The results argue against a simplistic global correction mechanism where the compensation for the eye movement is the same at all locations. Nevertheless, any detailed implementation of a global correction, even models that do not call on extra-retinal information (Bridgeman, 2007; O'Regan et al., 1999), will have to deal with the application of the global correction to local targets that are not the saccade target. This may introduce local variations of correction as well, so our results act more to constrain global models of compensation than to rule them out completely. 
An additional property of correction for saccades was reported by Fracasso et al. (2010) who showed that the apparent motion across a saccade not only keeps track of the pre-saccadic location but also the pre-saccadic shape. Specifically, for a target that changed shape between its pre- and post-saccadic presentations, the shape change was seen as a transformational motion (Tse, Cavanagh, & Nakayama, 1998) rather than a shape replacement. This result suggests that correction for saccades not only updates location but also keeps track of target shape. There is recent evidence of this in an fMRI study of remapping (Knapen, Swisher, Wolfe, Tong, & Cavanagh, 2010) that showed a trans-saccadic transfer of a shaped region of BOLD activation that was isomorphic to the target shape. 
What about mislocalization and compression?
Our results are far from the first to show an effect of location on the perceived position errors of brief probes. Several key papers have established that peri-saccadic mislocalization and compression effects (Honda, 1989; Lappe, Awater, & Krekelberg, 2000; Matin & Pearce, 1965; Morrone et al., 1997) can be as large as the saccade itself and that their amplitude depends on the test position. We will outline first how our tests differ from those of the mislocalization and compression experiments and we then consider what would happen if, indeed, some of these compression effects contributed to the correction errors we report. First the differences: our 400-ms stimuli are not very brief compared to the typical 25 ms or less in the peri-saccadic mislocalization and compression tasks. In addition, the timing is very different. Our first probe is removed about 100 ms before and the second probe presented about 100 ms after the saccade whereas peri-saccadic mislocalization is minimal at these intervals. For these reasons, we suggest that our results reflect the end product of the correction for eye movements and not the rapidly changing intermediate states that may be revealed by brief presentations within 50–75 ms of the saccade. 
Nevertheless, given that our effect is so much smaller (5% rather than 100% of saccade amplitude) perhaps our smaller effect is just the size the compression effects would have at these long durations. Here the evidence is completely the opposite. For example, for probes presented midway between the fixation and the saccade target (see Movies 2 and 3), our results suggest that the first probe is seen, after the saccade has landed, as having been further from the saccade target, not closer as the compression effect would predict. In addition, the compression studies would predict compression toward the saccade target (Morrone et al., 1997; Ross et al., 1997); however, if anything, we found a small tendency to compression toward the fixation target. So we conclude that our local variations in saccade correction are stable, final products of the correction process and unrelated to the peri-saccadic mislocalization effects. 
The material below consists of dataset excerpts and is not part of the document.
Organism: Homo sapiens
Source: Harmonizome dataset CM4AI KOLF21J CRISPRi Gene Perturbation Atlas
Set type: gene perturbation
Association: gene-gene perturbation associations by differential expression of gene A following perturbation of gene B
Measurement: gene expression by RNA-seq

Increased expression (512):
SPRED3 STARD8 CREBRF UBASH3B STAMBPL1 RAVER1 DAPK2 SMARCAL1 TIMM21 NSMAF CERS2 MYOF PLEKHM2 VPS51 POP4 TROAP RASSF7 RASSF5 SNED1 USP40 HSD17B3 SCAMP5 BDNF SNURF TDP1
CD99L2 ITIH5 DVL3 ZNF566 ERICH5 PIP4K2B AK2 CYB5R5 RIT2 SLC25A16 KCNC4 PIGO ACTR5 MED30 PORCN ATG2B AGPAT2 WDR74 DHRS7B RAE1 ADAMTS5 DHRS1 PALM3 TMEM184B CHMP2B
PRPF19 PRKCG PRKCH CAV2 PYGL TBK1 GABRE SWT1 CPXM2 PNMA1 SSC4D ANTKMT CPT1B GLCE PGGHG ZNF384 ZNF418 GK5 TRAK2 CFAP20DC ZBTB39 ZBTB43 SEC24C ELOVL1 NFKBIZ
ELP5 PBX1 TMEM63C OXLD1 CABLES2 ZMYM6 PIK3C3 TTC4 ZNF260 RGL1 AMPH SGPL1 PPP1R15A ADM VAV3 KLRG2 LRMDA B3GAT1 TMC6 PIK3R4 ADAT1 OTUD4 CTH ZNF136 TNFRSF10A
WDHD1 GRM4 ENAH MACROH2A2 WDR55 FGFR4 UBL4A CCDC167 BBS2 CIAO3 ALG14 TM9SF1 ADNP BNC2 UST GABARAP SHCBP1 SLCO1A2 PHB2 UCK1 KCNJ6 NR1H2 RNPEPL1 CCDC148 FAM86B1
TAOK2 BTN3A2 CROT ATG2A CISD3 ZNF711 SDHAF1 PIGG NPY5R RELL2 NAA60 MANSC4 GRIA1 SNX7 ZNF749 PIGS RETSAT PIGV SULT1A3 PLEC TUBB4A TRIQK NDST2 SUV39H1 PITPNM3
STRIP1 QPCTL PCDHB3 SMUG1 SLC35G1 MBLAC2 IER5 PNMA3 CEP295 MAP7D2 TMEM25 NCF2 SPINK1 ZBTB47 HAVCR2 SLC5A4 OR2AG1 CILP2 FREM1 AKAP14 ECSCR COLEC12 GSTM3 COLGALT2 SACK1B
VDR BSND ADK ANKRD24 EGFL8 SMAP2 NBPF19 ANKRA2 STMN3 CEP164 BCAN TECR SEMA4C ACTA2 KCNQ1 ADGRG6 PIP5K1C PHF19 CEP85L C9orf43 TBC1D32 GTF2IRD2 TBC1D9 L3MBTL4 XKR7
RAB32 ARMC2 HSPA2 TMEM44 ZNF600 ACSL1 TRIM38 APOBEC3F C2orf72 DPY19L2 LTO1 MARCHF8 MYL11 ENTREP1 PIERCE2 CFAP210 SHLD1 TSBP1 SHOC1 TMEM269 MARCHF4 TEDC1 ZUP1 ELOB UCMA
USP4 LINGO3 MYO5B STAT4 NOM1 PIP4P1 PABIR1 CENPS B3GLCT PNMA8A LINC02268 PRDM7 KCNG3 IRF6 ARAP1 TELO2 TNFRSF1A SPDYE18 UTP23 VMA22 CYB561A3 PTP4A3 NR1I3 LACTB2 CLDN5
CLDN9 PTPRO SPDYE1 RHBDL2 PITPNM1 ZNF594 DNAI1 ATP13A2 PCDHGA10 RALGDS RAB4B MIER2 CCDC81 TEK ZNF572 RGS22 ALKBH6 ST3GAL6 WIPF1 PPM1J C2 CASKIN1 PNPLA7 METTL1 ZNF358
CNGA4 TACR1 GLI4 ATP2B2 CGREF1 BRSK1 SLCO4A1 REC114 CFAP43 COG7 C1QL1 SEMA3D SEMA3F CCDC120 STK24 GPSM1 SIRT7 AEBP1 ZNF628 ZNF621 PCYT2 TIGD5 DGCR8 MTFR2 GCH1
CNKSR3 TBC1D12 MYPOP CRTAC1 TMEM201 NIPAL2 TADA1 TYSND1 GPKOW CCDC180 SFR1 PNPO APBB1 HSD17B2 GNL3L PRIMPOL CREG1 CLMB MPV17L RAD51D TFAP2C SRGAP2C FBXO30 SLC25A53 TRIP6
CCSAP HTR2B NGFR ZNF470 B4GALT7 PSMA3 MANSC1 ARHGAP29 MECOM LHFPL3 EFCAB7 PSMD5 DKK3 ZNF546 MAP3K15 PIK3IP1 SLFNL1 NXNL2 RGS16 RHEBL1 PRNP CHST6 ADCY8 SPATA12 CITED1
RIN2 ACTN3 TSPAN12 MMAA EFCAB10 KCTD10 DCX PPP6C SAMD4B RSPH9 C2orf81 SLC36A1 B3GAT2 MZB1 LRRC20 ZNF836 SCHIP1 SAP30 PDSS1 PACRG PCSK9 TC2N RGS2 RGS3 MAOA
C6orf136 ANKMY1 CHRNA7 ARFRP1 NTF3 ZNF33A SNCB BAP1 PPP1R14D RBAK ALDH5A1 IGSF6 DCTN3 ERF FANCG NFKBID TMEM169 WDR91 NUDC GSTA4 GDPD3 DOCK8 SMIM13 EPHA7 HMCES
PRSS51 MAST3 MINK1 BRPF1 MTCL1 ATP1A4 ATP1A2 XPA PTCHD4 BMP4 BMP1 GRIN2B MDH1B SCAP FAM110C GMPPA PLA2G10 SLC38A4 EXOC6 ZNF764 ZNF763 ANKRD42 RBM33 UPP2 SLC22A3
ABCA5 TSNAX C1R CLN3 HERPUD2 ARSG ASMT HAUS3 ANKRD34B ARPIN TMEM63B COA6 ARSA FBLN1 TGFBI C9orf153 ZNF613 TUB GPATCH3 TMEM129 LONRF2 RPGR NUDT18 KIF25 ZBTB33
MCOLN2 ZGRF1 ERP44 KCNIP3 CORO1B NDC1 FGF11 ZC3H3 CD82 SLC8A2 CCDC160 SMG7 GEMIN4 GRIK2 ATP6V1C2 ADAM21 USH2A PGM2 SMOX ATL1 MAPK13 FZD9 LPAR6 SUN2 ACKR4
PRRX2 RHBG FAM53A MGAT5B FITM2 MGAT3 MMP3 PGM3 PRSS23 LOXL1 LOXL3 PPIP5K1 PLS1 GPRASP2 ZC2HC1C GALE RBP7 OR52A1 RASGRF1 TRAF1 SNAI3 GALNT9 CRELD2 DDX56 TMEM213
ALG11 POLL SGMS2 AFG2B ACAP2 ALG10 TCN2 AHSP MRPS5 PPIB ATP6V0E1 ABI2

Decreased expression (253):
FAABTP NOL4L HLCS DTWD2 ZZEF1 PMEPA1 ZNF654 SLC7A2 PATZ1 E4F1 NAB1 CEBPB BAD GUK1 CIPC NXPE3 RAB15 KRAS MCM8 NAA20 RRAGC EPM2AIP1 AAMDC STK11 GALNT18
SREK1IP1 SLC25A44 SLC25A40 ZNF286A ATG13 RNPC3 ATG4D RPUSD2 TIMM8A CANT1 NUDT12 RWDD4 PDLIM7 PGAM5 ANKRD9 ABCD3 CELSR2 KALRN AGPAT4 NUP50 DAB2IP PAIP2 KLHL21 POLG RAB23
KXD1 CADM1 ARHGAP19 PSMB8 NACC1 GRIPAP1 MARCHF2 CTSB FANCI SELENOT PDPK1 MTARC1 INAVA LAMA1 CEP89 POLR1F SPATA13 ZMYM5 STARD3 CCDC174 ZNG1A FGFR1OP2 ANO5 LRRN2 TDG
CHMP3 SLC71A1 NCKAP5L ZFP14 NSF PPIL3 METAP1D INO80 GINS4 MRI1 IFRD1 PDZRN3 ZFP42 MYO9A OSER1 TRMT10B GMPR2 SH3BGRL2 PNKP ZW10 SURF1 PFKFB3 PPP1R7 SOBP NAP1L1
RAB39B UGT3A2 FAAH2 PLPBP DNAJC9 HSDL2 GTF3C3 LTBP4 IRF2 GXYLT2 CYREN NKIRAS2 C8orf34 CIAO1 UCKL1 KRT10 EIF2A MTHFD2L TRIP11 SCAND1 PPP1R8 STXBP1 ODC1 IFT43 KIFBP
DCLK1 COX14 STOX2 TMTC4 HTT EYA1 CDH3 ZC3H6 BRAP EMC4 SFXN5 MRPS14 ZC3H15 SSBP1 SOX13 MIDN NCBP2AS2 TMCO1 RNF214 PPIH MXI1 PDZD8 SNRPA1 VPS13A C11orf24
VPS4A FARP2 ATAD5 RFC4 PAK3 ZSWIM5 OPA3 RPS14 CNKSR2 PTPRK SLC4A11 HOOK1 FEN1 TMEM203 CDK11B PXMP2 SOD1 ZNF83 MND1 FHOD3 HEY2 SLC25A37 NAXE MPC2 RPL18A
THAP12 COMMD6 IFNGR2 NOAZFP EXT2 TRNP1 SLC35A3 ERH AKR7A2 GSDMB LSM5 SKIC3 SNX13 MARS1 UGP2 DBNDD2 URM1 POLR1D DUS1L GRM3 DHRS3 PHF5A KCNMB2 APIP PCDH1
PIGP CLCN6 TERF2 RAB2B CSNK1D ADAM22 AGBL5 PRKCSH SEC61G CUEDC1 PEG10 IVNS1ABP LIG3 ZNF385B ARMCX3 CCDC57 ABCD4 HDAC9 PNPT1 ARPC2 MYLK EDARADD DRAM2 SDF2L1 SLC9A8
INTS13 RAPGEF5 SPRYD7 PMEL PDE4DIP SLC29A2 CCDC171 LPCAT2 NAT10 MGARP ASL GCA MTMR1 BTD TSPO GJA1 TDP2 PBDC1 TAF12 GARS1 ARMC9 PKN1 GLRX GALNT11 SLX9
ZFYVE9 DPP6 SLC25A33

Gene list: RPL18
ribosomal protein L18. Ribosomes, the organelles that catalyze protein synthesis, consist of a small 40S subunit and a large 60S subunit. Together these subunits are composed of 4 RNA species and approximately 80 structurally distinct proteins. This gene encodes a member of the L18E family of ribosomal proteins that is a component of the 60S subunit. As is typical for genes encoding ribosomal proteins, there are multiple processed pseudogenes of this gene dispersed through the genome. Alternatively spliced transcript variants encoding multiple isoforms have been observed for this gene. [provided by RefSeq, Jul 2012] (NCBI Entrez Gene Database, 6141)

Why do we not see these deviations from space constancy every time we move our eyes?
Finally, given that we find an inaccuracy of about 5% in the correction for saccades, we must ask why do we not notice these errors in everyday life. First, the most noticeable errors may be those for the saccade target itself, which lands on or near the fovea at the end of the saccade. In our experiments, we never measured locations closer than 5° to the fovea, but a recent article by Collins et al. (2009) did. They also report a bias of about 5% for displacements of the saccade target itself. Specifically, if the saccade target was removed during the eye movement and replaced at its original location with a delay of 200 ms, it appeared to have moved forward—in the direction of the saccade, a hypermetric correction. So why are even these fovea displacements not seen? Deubel et al. (2010) have shown that we are very insensitive to trans-saccadic target displacements if the target is present when the saccade lands, as it is of course for our everyday saccades around real scenes. These authors also showed that we are much more sensitive to the same displacements if there is a blank temporal gap of 50 ms or more between the saccade landing (with no target present) and the representation of the target. In our stimuli, and in those of Collins et al. (2009), there was a post-saccadic delay before the presentation of the new location of the target so this should accentuate its visibility. However, we do suggest that these inaccuracies of spatial constancy may be noticed for attended targets even without blanking, although of course they go unnoticed for unattended parts of the visual field (Cavanaugh & Wurtz, 2004; O'Regan et al., 1999). For example, with a saccade from the left edge of this page to the right edge, a small but consistent displacement of the text in the direction opposite to the saccade might be visible. The displacement is, at best, subtle and easily ignored. In our experiments (see Movie 1), we make this subtle displacement clearly visible by removing the stimulus during the saccade and replacing it only later, about 100 ms after the saccade. 
Conclusion
Using an apparent motion test, we demonstrate that trans-saccadic displacement is perceived in roughly spatial rather than retinal coordinates. This spatiotopic apparent motion provides a simple method for measuring the accuracy of the processes that correct for eye movements and shows that there is a significant local variation in the corrections. These local variations suggest that space constancy depends on local corrections consistent with the physiological remapping of individual attended targets. 
Acknowledgments
We are grateful to J. K. O'Regan for his comments on our work, to members of the Centre Attention and Vision (AV, CB, FVV, MR, RA, TBD, and TK), and to E. Parison. This research was supported by a Chaire d'Excellence Grant to PC and a French Ministère de l'Enseignement Supérieur et de la Recherche Grant to MS. 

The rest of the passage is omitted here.